Порой ярость и агрессию подают как антисоциальные эмоции, однако на самом деле они более чем социальны. Если нанести на карту города все случаи крика, оскорблений, визга, хлопанья дверьми и разбивания посуды, они сосредоточатся в основном в семейных домах – не на улице, не на стадионах, не на школьных дворах, не в торговых центрах. Именно в домах. Когда полиция расследует убийство, в первую очередь всегда подозревают членов семьи, любовников, сослуживцев. Поскольку агрессия служит средством формирования социальных взаимоотношений, на этом поле она и произрастает.
В то же время близкие социальные связи обычно и самые прочные.

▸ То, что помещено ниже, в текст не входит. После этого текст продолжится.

Alkhumra hemorrhagic fever virus non-structural protein NS1
Homo sapiens, Enrichr library Virus-Host PPI P-HIPSTer 2020

Set type: human proteins that interact, or are predicted to interact, with a virus or viral protein
Resource: http://phipster.org/

Genes (13):
RBL1, YWHAB, SRC, YWHAH, SFN, TRIB3, YWHAE, GRB2, CDK2, YWHAQ, YWHAZ, CSNK2A1, YWHAG
Organism: Danio rerio
Source: Alliance of Genome Resources disease annotations
Evidence codes: IEA electronic annotation

Associated genes (2):
- diabloa (diablo, IAP-binding mitochondrial protein a): implicated via orthology, IEA based on DIABLO (Hsa)
- diablob (diablo, IAP-binding mitochondrial protein b): implicated via orthology, IEA based on DIABLO (Hsa)

Disease: autosomal dominant nonsyndromic deafness 64
An autosomal dominant nonsyndromic deafness that has material basis in mutation in the DIABLO gene on chromosome 12q24.
Identifier: DOID:0110585
Synonyms: autosomal dominant deafness 64; autosomal dominant nonsyndromic hearing loss 64; DFNA64
Parent terms: is a autosomal dominant nonsyndromic deafness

Человеческие семьи держатся на механизме примирения, который представлен в них не менее широко, чем агрессия. Супруги, братья, сестры и друзья выстраивают свои взаимоотношения, проходя через снова и снова повторяющиеся циклы конфликта и примирения. Мы демонстрируем гнев, чтобы обозначить свои позиции, затем зарываем топор войны – миримся, целуясь и ласкаясь. Другие приматы делают то же самое, защищая свои союзы от разрушительного воздействия конфликтов: после стычек они целуются и вычесывают друг друга. Им тоже проще всего дается примирение с самыми близкими.
Однако есть одна область, в которой агрессия – обычное дело, а примирения – редкость, и поэтому там все складывается принципиально иначе. Повышенного внимания эта область удостоилась после выхода в 1966 г. книги Конрада Лоренца[157]
«Агрессия» (On Aggression, 1966)[158], в которой он доказывал, что у нас имеется импульс агрессии, ведущий к разжиганию войн, и поэтому война имеет биологическое начало. Принять эту точку зрения многим мешало то, что она исходила от австрийца, во время Второй мировой войны служившего в немецкой армии. Жаркие и во многом идеологизированные споры не утихают до сих пор. По мнению одних, нам суждено воевать до скончания веков, тогда как другие видят в войне лишь культурный феномен, находящийся во взаимосвязи с конкретной политической ситуацией.Однако современная война, безусловно, в значительной степени дистанцирована от агрессивных инстинктов, присущих нашему виду. Это уже совсем иные материи. Решение о войне обычно принимают столичные «старейшины», руководствуясь политическими, экономическими и эгоистическими соображениями, а выполнять грязную работу приходится молодым. Поэтому, глядя на марширующие войска, я совсем не обязательно вижу агрессивный инстинкт в действии. Скорее, я вижу тут стадный инстинкт: тысячи людей, идущих в ногу и готовых повиноваться приказам. Сложно себе представить, чтобы солдаты Наполеона испытывали ярость, замерзая в русских лесах. И от ветеранов войны во Вьетнаме я тоже ни разу не слышал, чтобы их вела туда злость на противника. Но, увы, невероятно сложную проблему людских войн зачастую по-прежнему сводят к инстинкту агрессии.
Глядя на реки крови, которые были пролиты в войнах только за последние столетия, вполне закономерно будет предположить, что тяга к войне заложена у нас в генах. Именно так, судя по всему, считал и британский премьер-министр Уинстон Черчилль, писавший: «История человеческого рода – это война. Если не считать периодов недолгого и неспокойного затишья, мира на земле не было никогда; бесконечная кровавая распря царила повсюду еще до начала времен»[159]
. К сожалению – а может, и к счастью, – подтверждений для нарисованной Черчиллем милитаристской картины найдется немного. Если частные убийства случались и сотни тысяч лет назад, как подтверждают археологические находки, то среди аналогичных свидетельств ведения массовых войн (например, захоронений, в которых оружие отыскивается в толще скопления скелетов) нет ни одного старше 12 000 лет. У нас нет ни единого доказательства того, что войны происходили до неолитической революции, с начала которой выживание людей стало зависеть от перехода к оседлой жизни и разведению скота. Даже стены Иерихона – считающиеся одним из самых первых свидетельств ведения военных действий в древности и благодаря Ветхому Завету прославившиеся тем, что рухнули, – возможно, были выстроены для защиты от селевых потоков.